Information provided:
134. Fructose transport via PEP:Pyr PTS (f6p generating) (periplasm) (rxn08535_c0)
   Phosphoenolpyruvate [cytosol] + D-Fructose [extracellular space] -> Pyruvate [cytosol] + D-fructose-6-phosphate [cytosol]
   Genes: PRDB01000001_1_508 or PRDB01000002_1_354 or PRDB01000002_1_355 or PRDB01000002_1_356 or PRDB01000009_1_178 or PRDB01000009_1_180 or PRDB01000009_1_212 or PRDB01000010_1_219 or PRDB01000011_1_195 or PRDB01000011_1_196 or PRDB01000014_1_180 or PRDB01000015_1_128

135. hydrogen peroxide transport via diffusion (external) (rxn08685_c0)
   H2O2 [cytosol] <-> H2O2 [extracellular space]
   Genes: PRDB01000001_1_1261 or PRDB01000002_1_294 or PRDB01000002_1_475 or PRDB01000002_1_67 or PRDB01000006_1_276 or PRDB01000009_1_146 or PRDB01000017_1_80

136. Mercury (Hg+2) ABC transporter (periplasm) (rxn08715_c0)
   H2O [cytosol] + ATP [cytosol] + Hg2+ [cytosol] -> Phosphate [cytosol] + H+ [cytosol] + ADP [cytosol] + Hg2+ [extracellular space]
   Genes: PRDB01000004_1_465 or PRDB01000010_1_166

137. mercury (Hg+2) transport out via proton antiport (periplasm) (rxn08716_c0)
   Hg2+ [cytosol] + H+ [extracellular space] <-> H+ [cytosol] + Hg2+ [extracellular space]
   Genes: PRDB01000001_1_342

138. L-idonate transport via proton symport, reversible (periplasm) (rxn08742_c0), EC 3.6.3.-
   H+ [extracellular space] + L-Idonate [extracellular space] <-> H+ [cytosol] + L-Idonate [cytosol]
   Genes: PRDB01000001_1_189 or PRDB01000004_1_428 or PRDB01000025_1_34

139. L-Idonate:NAD oxidoreductase (rxn03953_c0), EC 1.1.1.264
   NAD + L-Idonate <-> H+ + NADH + 5-Dehydrogluconate  (cytosol)

140. K(+)-importing ATPase (rxn08762_c0), EC 3.6.3.10, 3.6.3.12, 7.2.2.d
   H2O [cytosol] + ATP [cytosol] + K+ [extracellular space] -> Phosphate [cytosol] + H+ [cytosol] + ADP [cytosol] + K+ [cytosol]
   Genes: PRDB01000001_1_742 or PRDB01000002_1_495 or PRDB01000005_1_4 or PRDB01000005_1_5 or PRDB01000005_1_6 or PRDB01000005_1_7 or PRDB01000005_1_9 or PRDB01000007_1_163 or PRDB01000008_1_210 or PRDB01000008_1_45 or PRDB01000008_1_46 or PRDB01000008_1_47

141. maltotetraose transport via ABC system (periplasm) (rxn08877_c0), EC 3.6.3.18, 7.5.2.1
   H2O [cytosol] + ATP [cytosol] + Maltotetraose [extracellular space] -> Phosphate [cytosol] + H+ [cytosol] + ADP [cytosol] + Maltotetraose [cytosol]
   Genes: PRDB01000001_1_1299 or PRDB01000001_1_530 or PRDB01000001_1_531 or PRDB01000001_1_532 or PRDB01000001_1_770 or PRDB01000001_1_784 or PRDB01000001_1_789 or PRDB01000002_1_342 or PRDB01000004_1_438 or PRDB01000007_1_65 or PRDB01000010_1_123 or PRDB01000010_1_124 or PRDB01000010_1_125 or PRDB01000011_1_78 or PRDB01000014_1_172 or PRDB01000015_1_107 or PRDB01000017_1_4

142. Mg2+-importing ATPase (rxn08924_c0), EC 3.6.3.2, 7.2.2.m
   H2O [cytosol] + ATP [cytosol] + Mg [extracellular space] -> Phosphate [cytosol] + H+ [cytosol] + ADP [cytosol] + Mg [cytosol]
   Genes: PRDB01000001_1_742 or PRDB01000002_1_495 or PRDB01000007_1_163 or PRDB01000008_1_210

143. D-sorbitol transport via PEP:Pyr PTS (periplasm) (rxn09242_c0)
   Phosphoenolpyruvate [cytosol] + Sorbitol [extracellular space] -> Pyruvate [cytosol] + Sorbitol 6-phosphate [cytosol]
   Genes: PRDB01000005_1_26 or PRDB01000005_1_27

144. sucrose transport in via proton symport (rxn09658_c0)
   H+ [extracellular space] + Sucrose [extracellular space] <-> H+ [cytosol] + Sucrose [cytosol]
   Genes: PRDB01000001_1_307 or PRDB01000001_1_702 or PRDB01000006_1_192 or PRDB01000013_1_112 or PRDB01000015_1_102 or PRDB01000031_1_81

145. maltose transport in via proton symport (rxn09673_c0)
   Maltose [extracellular space] + H+ [extracellular space] <-> H+ [cytosol] + Maltose [cytosol]
   Genes: PRDB01000001_1_1030 or PRDB01000001_1_1299 or PRDB01000001_1_167 or PRDB01000001_1_307 or PRDB01000001_1_529 or PRDB01000001_1_530 or PRDB01000001_1_531 or PRDB01000001_1_532 or PRDB01000001_1_702 or PRDB01000001_1_770 or PRDB01000001_1_789 or PRDB01000002_1_342 or PRDB01000003_1_26 or PRDB01000004_1_438 or PRDB01000006_1_192 or PRDB01000007_1_135 or PRDB01000007_1_65 or PRDB01000009_1_166 or PRDB01000009_1_177 or PRDB01000010_1_123 or PRDB01000011_1_78 or PRDB01000013_1_106 or PRDB01000013_1_112 or PRDB01000015_1_102 or PRDB01000015_1_107 or PRDB01000017_1_4 or PRDB01000031_1_81

146. D-fructose transport in via proton symport (rxn09681_c0)
   H+ [extracellular space] + D-Fructose [extracellular space] <-> H+ [cytosol] + D-Fructose [cytosol]

147. S-adenosylmethionine permease SAM3 (rxn09696_c0)
   H+ [extracellular space] + S-Adenosyl-L-methionine [extracellular space] <-> H+ [cytosol] + S-Adenosyl-L-methionine [cytosol]
   Genes: PRDB01000009_1_188

148. S-Adenosyl-L-methionine:catechol O-methyltransferase (rxn03339_c0), EC 2.1.1.6
   S-Adenosyl-L-methionine + Dihydroxymandelic acid <-> H+ + S-Adenosyl-homocysteine + Vanillylmandelic acid  (cytosol)

149. Lead (Pb+2) ABC transporter (rxn10344_c0)
   H2O [cytosol] + ATP [cytosol] + Pb [cytosol] -> Phosphate [cytosol] + H+ [cytosol] + ADP [cytosol] + Pb [extracellular space]
   Genes: PRDB01000004_1_465 or PRDB01000010_1_166 or PRDB01000031_1_36

150. H+/K+ gastric/non-gastric P-ATPase and ABC ATPase (rxn10558_c0)
   H2O [cytosol] + ATP [cytosol] + K+ [extracellular space] -> Phosphate [cytosol] + ADP [cytosol] + H+ [extracellular space] + K+ [cytosol]
   Genes: PRDB01000001_1_742 or PRDB01000002_1_495 or PRDB01000005_1_4 or PRDB01000005_1_5 or PRDB01000005_1_6 or PRDB01000005_1_7 or PRDB01000005_1_9 or PRDB01000007_1_163 or PRDB01000008_1_210 or PRDB01000008_1_45 or PRDB01000008_1_46 or PRDB01000008_1_47

151. ydroxyphenylacetate transport in via proton symporter (rxn10559_c0)
   H+ [extracellular space] + 4-Hydroxyphenylacetate [extracellular space] <-> H+ [cytosol] + 4-Hydroxyphenylacetate [cytosol]
   Genes: PRDB01000001_1_577

152. Na+/K+-exchanging ATPase (rxn10578_c0)
   H2O [cytosol] + ATP [cytosol] + Na+ [cytosol] + K+ [extracellular space] -> Phosphate [cytosol] + H+ [cytosol] + ADP [cytosol] + Na+ [extracellular space] + K+ [cytosol]
   Genes: PRDB01000001_1_742 or PRDB01000002_1_495 or PRDB01000005_1_4 or PRDB01000005_1_5 or PRDB01000005_1_6 or PRDB01000005_1_7 or PRDB01000005_1_9 or PRDB01000007_1_163 or PRDB01000008_1_210 or PRDB01000008_1_45 or PRDB01000008_1_46 or PRDB01000008_1_47

153. potassium sodium antiporter (rxn10820_c0)
   Na+ [extracellular space] + K+ [cytosol] <-> Na+ [cytosol] + K+ [extracellular space]
   Genes: PRDB01000001_1_1003 or PRDB01000001_1_1004 or PRDB01000001_1_256 or PRDB01000001_1_458 or PRDB01000001_1_806 or PRDB01000001_1_971 or PRDB01000002_1_250 or PRDB01000002_1_321 or PRDB01000002_1_326 or PRDB01000002_1_533 or PRDB01000004_1_327 or PRDB01000004_1_374 or PRDB01000006_1_173 or PRDB01000008_1_179 or PRDB01000013_1_3 or PRDB01000032_1_148

154. L-arabinose transport via ABC system (rxn10822_c0)
   H2O [cytosol] + ATP [cytosol] + D-Arabinose [extracellular space] -> Phosphate [cytosol] + H+ [cytosol] + ADP [cytosol] + D-Arabinose [cytosol]
   Genes: PRDB01000001_1_1299 or PRDB01000001_1_258 or PRDB01000001_1_27 or PRDB01000001_1_28 or PRDB01000001_1_329 or PRDB01000001_1_709 or PRDB01000001_1_710 or PRDB01000001_1_711 or PRDB01000001_1_712 or PRDB01000001_1_789 or PRDB01000002_1_342 or PRDB01000002_1_439 or PRDB01000002_1_440 or PRDB01000002_1_441 or PRDB01000004_1_144 or PRDB01000004_1_438 or PRDB01000006_1_288 or PRDB01000008_1_127 or PRDB01000008_1_147 or PRDB01000008_1_174 or PRDB01000008_1_54 or PRDB01000009_1_198 or PRDB01000017_1_4

155. D-Arabinose transport via proton symport (rxn12574_c0)
   H+ [extracellular space] + D-Arabinose [extracellular space] <-> H+ [cytosol] + D-Arabinose [cytosol]
   Genes: PRDB01000001_1_1030 or PRDB01000001_1_263 or PRDB01000001_1_604 or PRDB01000001_1_768 or PRDB01000002_1_150 or PRDB01000002_1_288 or PRDB01000002_1_290 or PRDB01000002_1_446 or PRDB01000002_1_541 or PRDB01000002_1_652 or PRDB01000004_1_23 or PRDB01000004_1_469 or PRDB01000006_1_212 or PRDB01000006_1_218 or PRDB01000006_1_242 or PRDB01000006_1_44 or PRDB01000007_1_132 or PRDB01000008_1_159 or PRDB01000008_1_69 or PRDB01000009_1_177 or PRDB01000009_1_205 or PRDB01000009_1_47 or PRDB01000014_1_41 or PRDB01000015_1_100 or PRDB01000025_1_59 or PRDB01000026_1_46

156. CoA transporter (rxn10832_c0)
   CoA [extracellular space] <-> CoA [cytosol]

157. ATP phosphohydrolase (polar-amino-acid-importing) (rxn10862_c0), EC 3.6.3.21
   H2O [cytosol] + ATP [cytosol] + Glycine [extracellular space] -> Phosphate [cytosol] + H+ [cytosol] + ADP [cytosol] + Glycine [cytosol]
   Genes: PRDB01000001_1_1250 or PRDB01000002_1_301 or PRDB01000005_1_53 or PRDB01000009_1_224

158. ATP phosphohydrolase (polar-amino-acid-importing) (rxn10883_c0), EC 3.6.3.21
   H2O [cytosol] + ATP [cytosol] + L-Serine [extracellular space] -> Phosphate [cytosol] + H+ [cytosol] + ADP [cytosol] + L-Serine [cytosol]
   Genes: PRDB01000001_1_1289 or PRDB01000001_1_1290 or PRDB01000001_1_1292 or PRDB01000002_1_129 or PRDB01000002_1_45 or PRDB01000002_1_458 or PRDB01000002_1_486 or PRDB01000004_1_446 or PRDB01000004_1_447 or PRDB01000004_1_449 or PRDB01000004_1_452 or PRDB01000005_1_90 or PRDB01000006_1_257 or PRDB01000007_1_96 or PRDB01000008_1_191 or PRDB01000008_1_89 or PRDB01000009_1_63 or PRDB01000010_1_214 or PRDB01000010_1_215 or PRDB01000011_1_211 or PRDB01000013_1_77 or PRDB01000022_1_8 or PRDB01000026_1_17
Threonine and Lysine Metabolism in Phaeobacter gallaeciensis JL2886
Subsystem of EMBL GEMs Phaeobacter gallaeciensis JL2886, a genome-scale metabolic model of Phaeobacter gallaeciensis JL2886. It holds 12 reactions and 15 genes.
The model file names no subsystems; reactions are grouped by the subsystem or pathway that their identifiers have in BiGG, VMH, KEGG or MetaCyc.

reaction | equation | compartment | EC | gene rule | PMID
ASPK: Aspartate kinase | L-Aspartate + ATP <-> 4-Phospho-L-aspartate + ADP | cytosol | 2.7.2.4 | WP_065270591.1 or WP_065270830.1 | -
ASAD: Aspartate-semialdehyde dehydrogenase | L-Aspartate 4-semialdehyde + NADP+ + Phosphate <-> 4-Phospho-L-aspartate + H+ + NADPH | cytosol | 1.2.1.11 | WP_065271621.1 | -
ATHRDHr: L-allo-threonine dehydrogenase | L-Allo-threonine + NADP+ <-> L-2-Amino-3-oxobutanoate + H+ + NADPH | cytosol | 1.1.1.381 | WP_065270955.1 or WP_065273366.1 | -
HSDy: Homoserine dehydrogenase (NADPH) | L-Homoserine + NADP+ <-> L-Aspartate 4-semialdehyde + H+ + NADPH | cytosol | 1.1.1.3 | WP_065270927.1 | -
DHDPS: Dihydrodipicolinate synthase | L-Aspartate 4-semialdehyde + Pyruvate -> 2,3-Dihydrodipicolinate + H+ + 2 H2O | cytosol | - | WP_065271354.1 | -
DHDPRy: Dihydrodipicolinate reductase (NADPH) | 2,3-Dihydrodipicolinate + H+ + NADPH -> NADP+ + 2,3,4,5-Tetrahydrodipicolinate | cytosol | 1.3.1.26 | WP_065271811.1 | -
THDPS: Tetrahydrodipicolinate succinylase | H2O + Succinyl-CoA + 2,3,4,5-Tetrahydrodipicolinate -> CoA + N-Succinyl-2-L-amino-6-oxoheptanedioate | cytosol | 2.3.1.117 | WP_065273668.1 | -
SDPTA: Succinyldiaminopimelate transaminase | 2-Oxoglutarate + N-Succinyl-LL-2,6-diaminoheptanedioate <-> L-Glutamate + N-Succinyl-2-L-amino-6-oxoheptanedioate | cytosol | 2.6.1.17 | WP_065273628.1 or WP_065273768.1 | -
SDPDS: Succinyl-diaminopimelate desuccinylase | H2O + N-Succinyl-LL-2,6-diaminoheptanedioate -> LL-2,6-Diaminoheptanedioate + Succinate | cytosol | 3.5.1.18 | WP_065272169.1 | -
DAPE: Diaminopimelate epimerase | LL-2,6-Diaminoheptanedioate <-> Meso-2,6-Diaminoheptanedioate | cytosol | 5.1.1.7 | WP_065271918.1 | -
DAPDC: Diaminopimelate decarboxylase | Meso-2,6-Diaminoheptanedioate + H+ -> CO2 + L-Lysine | cytosol | 4.1.1.20 | WP_065272496.1 | -
THRS: Threonine synthase | H2O + O-Phospho-L-homoserine -> Phosphate + L-Threonine | cytosol | 4.2.3.1 | WP_065272708.1 | -

Genes: WP_065271621.1, WP_065270591.1, WP_065270830.1, WP_065270955.1, WP_065273366.1, WP_065272496.1, WP_065271918.1, WP_065271811.1, WP_065271354.1, WP_065270927.1, WP_065272169.1, WP_065273628.1, WP_065273768.1, WP_065273668.1, WP_065272708.1
One subsystem of Path2Models BMID000000141940, a genome-scale metabolic model of Clostridium botulinum A str. ATCC 3502: 16 reactions and 25 genes.
The model assigns no subsystems; reactions are grouped by the KEGG pathway of their KEGG reaction. Arrows are two-way because the pipeline did not curate directions.

reaction | equation | compartment | EC | gene rule | PMID
alpha-D-Glucose 6-phosphate ketol-isomerase | beta-D-fructofuranose 6-phosphate(2-) ⇌ alpha-D-glucose 6-phosphate(2-) | intracellular | 5.3.1.9 | CBO_RS16215 or MetaCyc_GJ72_3402_MONOMER | -
alpha-D-Glucose 1-phosphate 1,6-phosphomutase | alpha-D-glucose 6-phosphate(2-) ⇌ alpha-D-glucose 1-phosphate(2-) | intracellular | 5.4.2.10, 5.4.2.2, 5.4.2.5, 5.4.2.6, 5.4.2.8 | CBO_RS15285 or MetaCyc_GJ72_3778_MONOMER or MetaCyc_GJ72_3214_MONOMER | -
UTP:alpha-D-glucose-1-phosphate uridylyltransferase | H(+) + diphosphate(3-) + UDP-D-glucose(2-) ⇌ H(+) + UTP (3-) + alpha-D-glucose 1-phosphate(2-) | intracellular | 2.7.7.9 | galU or MetaCyc_GJ72_3212_MONOMER | -
CTP:alpha-D-glucose-1-phosphate cytidylyltransferase | H(+) + diphosphate(3-) + CDP-D-glucose(2-) ⇌ H(+) + CTP(3-) + alpha-D-glucose 1-phosphate(2-) | intracellular | 2.7.7.33 | rfbF or MetaCyc_GJ72_2803_MONOMER | -
ATP:alpha-D-glucose 6-phosphotransferase | H(+) + alpha-D-glucose 6-phosphate(2-) + ADP ⇌ ATP + alpha-D-glucose | intracellular | 2.7.1.1, 2.7.1.2 | CBO_RS07925 | -
sucrose alpha-glucohydrolase | sucrose + H2O ⇌ beta-D-fructofuranose + alpha-D-glucose | intracellular | 3.2.1.20, 3.2.1.21, 3.2.1.22, 3.2.1.26, 3.2.1.48 | CBO_RS07930 | -
maltose glucohydrolase | maltose + H2O ⇌ 2 alpha-D-glucose | intracellular | 3.2.1.20 | CBO_RS07930 | -
alpha-D-Glucose 6-phosphate phosphohydrolase | H2O + alpha-D-glucose 6-phosphate(2-) ⇌ phosphate + alpha-D-glucose | intracellular | 3.1.3.9 | CBO_RS07925 | -
Isomaltose 6-alpha-D-glucanohydrolase | H2O + isomaltose ⇌ D-glucopyranose + alpha-D-glucose | intracellular | 3.2.1.10, 3.2.1.21 | MetaCyc_GJ72_1660_MONOMER | -
alpha,alpha-Trehalose-6-phosphate phosphoglucohydrolase | H2O + alpha,alpha-trehalose 6-phosphate(2-) ⇌ D-glucopyranose + beta-D-glucose 6-phosphate(2-) | intracellular | 3.2.1.122, 3.2.1.93 | CBO_RS01510 or CBO_RS01565 or CBO_RS01620 or treC | -
Maltose-6'-phosphate 6-phosphoglucohydrolase | H2O + maltose 6'-phosphate(2-) ⇌ D-glucopyranose + beta-D-glucose 6-phosphate(2-) | intracellular | 3.2.1.122 | CBO_RS01510 or CBO_RS01565 or CBO_RS01620 | -
1,4-alpha-D-Glucan:1,4-alpha-D-glucan 4-alpha-D-glycosyltransferase | maltose ⇌ D-glucopyranose + linear maltodextrin | intracellular | 2.4.1.25 | CBO_RS07930 | -
ATP:D-fructose 6-phosphotransferase | H(+) + ADP + beta-D-fructofuranose 6-phosphate(2-) ⇌ beta-D-fructofuranose + ATP | intracellular | 2.7.1.1, 2.7.1.4 | MetaCyc_GJ72_1659_MONOMER | -
protein-Npi-phospho-L-histidine:sugar phosphotransferase | 2 H(+) + Sucrose 6-phosphate + Protein histidine ⇌ sucrose + Protein N(pi)-phospho-L-histidine | intracellular | 2.7.1.69 | CBO_RS06720 | -
R02780 | 2 H(+) + alpha,alpha-trehalose 6-phosphate(2-) + Protein histidine ⇌ alpha,alpha-trehalose + Protein N(pi)-phospho-L-histidine | intracellular | 2.7.1.69 | CBO_RS01530 or CBO_RS01570 or CBO_RS01625 or treP or CBO_RS13505 | -
Protein-N(pai)-phosphohistidine:sugar N(pai)-phosphotransferase | 2 H(+) + maltose 6'-phosphate(2-) + Protein histidine ⇌ maltose + Protein N(pi)-phospho-L-histidine | intracellular | 2.7.1.69 | CBO_RS01515 or CBO_RS01530 or CBO_RS01570 or CBO_RS01615 or CBO_RS01625 or CBO_RS13505 | -

Genes: CBO_RS16215, MetaCyc_GJ72_3402_MONOMER, CBO_RS15285, MetaCyc_GJ72_3778_MONOMER, MetaCyc_GJ72_3214_MONOMER, CBO_RS07925, galU, MetaCyc_GJ72_3212_MONOMER, CBO_RS01510, CBO_RS01565, CBO_RS01620, treC, CBO_RS07930, CBO_RS06720, rfbF, MetaCyc_GJ72_2803_MONOMER, CBO_RS01530, CBO_RS01570, CBO_RS01625, treP, CBO_RS13505, CBO_RS01515, CBO_RS01615, MetaCyc_GJ72_1659_MONOMER, MetaCyc_GJ72_1660_MONOMER

Subsystem: Starch and sucrose metabolism
One subsystem of Published model iRR1083, a genome-scale metabolic model of Salmonella enterica subsp. enterica serovar Typhimurium str. LT2: 6 reactions and 11 genes.
The model file names no subsystems; reactions are grouped by the subsystem or pathway that their identifiers have in BiGG, VMH, KEGG or MetaCyc.

1. 2 dehydro 3 deoxy phosphogluconate aldolase, EC 4.1.2.14, 4.1.2.55
   2 Dehydro 3 deoxy D gluconate 6 phosphate → Glyceraldehyde 3 phosphate + Pyruvate  (cytosol)
   Genes: eda

2. transketolase, EC 2.2.1.1
   alpha D Ribose 5 phosphate + D Xylulose 5 phosphate ⇌ Glyceraldehyde 3 phosphate + Sedoheptulose 7 phosphate  (cytosol)
   Genes: tktA or STM2341 or STM2340 or tktB

3. transketolase, EC 2.2.1.1
   D Erythrose 4 phosphate + D Xylulose 5 phosphate ⇌ D Fructose 6 phosphate + Glyceraldehyde 3 phosphate  (cytosol)
   Genes: STM2340 or STM2341 or tktA or tktB

4. 6 phosphogluconolactonase, EC 3.1.1.31
   6 phospho D glucono 1 5 lactone + H2O → 6 Phospho D gluconate + H  (cytosol)
   Genes: ybhE

5. ribose 5 phosphate isomerase, EC 5.3.1.6
   alpha D Ribose 5 phosphate ⇌ D Ribulose 5 phosphate  (cytosol)
   Genes: rpiA or STM1933

6. ribulose 5 phosphate 3 epimerase, EC 5.1.3.1
   D Ribulose 5 phosphate ⇌ D Xylulose 5 phosphate  (cytosol)
   Genes: STM4080 or rpe or STM1617

Genes: eda, ybhE, STM4080, rpe, STM1617, rpiA, STM1933, tktA, STM2341, STM2340, tktB

Subsystem: Pentose phosphate pathway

About this task: All that belongs in your answer is the stretch of entries above from the line with "Subsystem: Starch and sucrose metabolism" through the line with "1. 2 dehydro", printed exactly.

Task solution:
Subsystem: Starch and sucrose metabolism
One subsystem of Published model iRR1083, a genome-scale metabolic model of Salmonella enterica subsp. enterica serovar Typhimurium str. LT2: 6 reactions and 11 genes.
The model file names no subsystems; reactions are grouped by the subsystem or pathway that their identifiers have in BiGG, VMH, KEGG or MetaCyc.

1. 2 dehydro 3 deoxy phosphogluconate aldolase, EC 4.1.2.14, 4.1.2.55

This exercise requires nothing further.